The part we didn’t discuss is that the migration mechanism is helpful if there are a lot of deployment environments. For example at Fountain we have over 10 environments to deploy to across shared multi-tenant and single tenant environments, each running their own instances of the applications, databases, and background processes.
Since we’ve already invested in migrating all environments from a single deployment mechanism, deployments are a mechanism to target all deployable environment databases at once, which may be useful for a backfill.
Question: Why is throttling via sleep set at (
In the Strong Migrations Backfilling section there is an example of throttling a backfill by putting in a
0.01 sleep. Someone asked how that value was determined.
I jokingly responded to ask the project creator Andrew Kane because the example was from Strong Migrations and I didn’t know :). Maybe I’ll send Andrew an email? I did have some more thoughts about why to throttle in general in addition to what we discussed when I asked the audience for help.
The audience suggested slowing it down for letting index maintenance catch up from updates.
We also briefly discussed lock contention for rows being updated, leaving some time after updates for locks to be released on those rows on the chance there are transactions waiting on the same locks.
Another reason to throttle would be replication. All of those updates are replicated including updates to the indexes. Replication lag may be kept under 100ms but if it increases into the range of seconds, that could cause application errors reading from the replicas if there are queries on the rows being backfilled.
As far as why the value was set so low at
0.01, perhaps it was set very low as a starting point and intended for the programmer to increase it to something based on their specific use cases.
Question: Instead of dropping old partitions, why not delete old data?
This was a very reasonable question and one I should have anticipated. During the Q&A we talked about one reason being that with the partitions approach, we can retain the row data more easily. Technically deleting it from the database, the data could still exist in backups.
However when detaching a partition, the table becomes a regular table that can be dumped (e.g. pg_dump) and encrypted, compressed, and archived to a form of “cold storage” like an S3 bucket. Versus trying to restore specific rows from a backup, we could restore the entire table later if needed.
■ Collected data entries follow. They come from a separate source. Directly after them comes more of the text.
A drug

Properties:
- Formula: C12H22O11
- Exact mass: 342.1162
- Mol weight: 342.30

Efficacy:
- Pharmaceutic aid (flavor, tablet excipient, vehicle, solid carrier)

This drug is Sucrose (JP18/NF).
KEGG drug D00025
Also called: White soft sugar (JP18); Sugar, compressible (NF); Sugar, confectioner's (NF); Sugar spheres (NF); Sucrose, purified; Sucrose (TN)

Classification:
- Therapeutic category of drugs in Japan > 7  Agents not mainly for therapeutic purpose > 71  Dispensing medicines > 714  Flavorings, deodorants, coloring agents > 7149  Others
- Risk category of Japanese OTC drugs > Third-class OTC drugs > Inorganic and organic chemicals > White soft sugar
- Drugs listed in the Japanese Pharmacopoeia > Chemicals

Comment:
- Same as: C00089
- Therapeutic category: 7149
- Product: D00025<JP>
- Product (mixture): D04812<JP> D08810<JP>

Cross-references:
- CAS: 57-50-1
- PubChem: 7847093
- ChEBI: 17992
- PDB-CCD: SUC[PDBj]
- LigandBox: D00025
- NIKKAJI: J4.581K
Text mining of the figure suggests these Homo sapiens genes: GALP, MTR, AR

Caption: Biosynthetic pathway of aromatic amino acids. Black, Escherichia coli genes; Underlined genes, Saccharomyces cerevisiae genes; G6P, glucose-6-phosphate; F6P, fructose-6-phosphate; G3P, glyceraldehde-3-phosphate; PEP, phosphoenolpyruvate; Pyr, pyruvate; Ac-CoA, acetyl-CoA; TCA cycle, tricarboxylic acid cycle; Ru5P, ribulose-5-phosphate; X5P, xylulose-5-phosphate; R5P, ribose-5-phosphate; S7P, sedoheptulose-7-phosphate; E4P, D-erythrose 4-phosphate; DAHP, 3-deoxy-D-arabino-heptulosonate-7-phosphate; DHQ, 3-dehydroquinate; DHS, 3-dehydroshikimate; SA; shikimic acid; S3P, shikimate-3-phosphate; EPSP, 5-enolpyruvylshikimate 3-phosphate; PP, phenylpyruvate; 4HPP, 4-hydroxyphenylpyruvate; L-Phe, L-phenylanine; L-Tyr, L-tyrosine; L-Trp, L-tryptophan. ptsHI, phosphocarrier protein HPr and PTS enzyme I genes; galP, galactose, H (+) symporter gene; glk, glucokinase gene; zwf, glucose-6-phosphate dehydrogenase gene; tkt, transketolase 1 gene; tal, transaldolase A gene; ppsA, phosphoenolpyruvate synthase; pykFA, pyruvate kinase I and II genes; aroF/aroG/aroH, 3-deoxy-D-arabino-heptulosonate-7-phosphate synthase genes; aroB, 3-dehydroquinate synthase gene; aroD, 3-dehydroquinate dehydratase gene; aroE, dehydroshikimate reductase gene; aroK/aroL, shikimate kinase genes; aroA, EPSP synthase gene; aroC, chorismate synthase gene; pheA/tyrA, chorismate mutase/prephenate dehydrogenase gene; tyrB, aromatic-amino-acid transaminase gene; trpD/trpE, anthranilate synthase gene; trpC, phosphoribosylanthranilate isomerase gene; trpA, indoleglycerol phosphate aldolase gene; trpB, tryptophan synthase gene; tnaB/mtr, tryptophan: H (+) symporter gene; aroP, aromatic amino acid: H (+) symporter gene; yddG, aromatic amino acid exporter gene; ARO3/ARO4, 3-deoxy-D-arabino-heptulosonate-7-phosphate synthase genes; ARO2, chorismate synthase; ARO7, chorismate mutase gene; TYR1, prephenate dehydrogenase gene; ARO8/ARO9, aromatic acid aminotransferase gene; PHA2, prephenate dehydratase gene; TRP2/TRP3, anthranilate synthase gene; TRP4, anthranilate phosphoribosyl transferase gene; TRP1, N-(5'-phosphoribosyl)-anthranilate isomerase gene; TRP3, indole-3-glycerol phosphate synthase gene; TRP5, tryptophan synthetase gene.
Paper: Recent Advances in Metabolically Engineered Microorganisms for the Production of Aromatic Chemicals Derived From Aromatic Amino Acids. Yu-Ping Shen, et al. Front Bioeng Biotechnol. 2020;8:407. PMC7214760, F1
Pathway figure: Biosynthetic pathway of aromatic amino acids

For example for legal reasons we may wish to retain data for a year, but for manual queries and not for application queries.
I failed to mention some other benefits of partitioning!
When deleting rows, because of MVCC design, the rows will cause table and index bloat for the single unpartitioned table. A partitioned table repeats the index across each partition, for the rows in that partition.
Table and index bloat can reduce performance over time. We can mitigate this with online index rebuilds. However with detaching a partition, no table or index bloat occurs to the parent table.
In other cases we may wish to retain the rows but because they are grouped as a table, they could be relocated to an “archive” table but left in the database. Or the table could be relocated to an archived schema. Schemas may have their own access. The table structure provides a lot of organization and administration options when the row data is valuable to retain.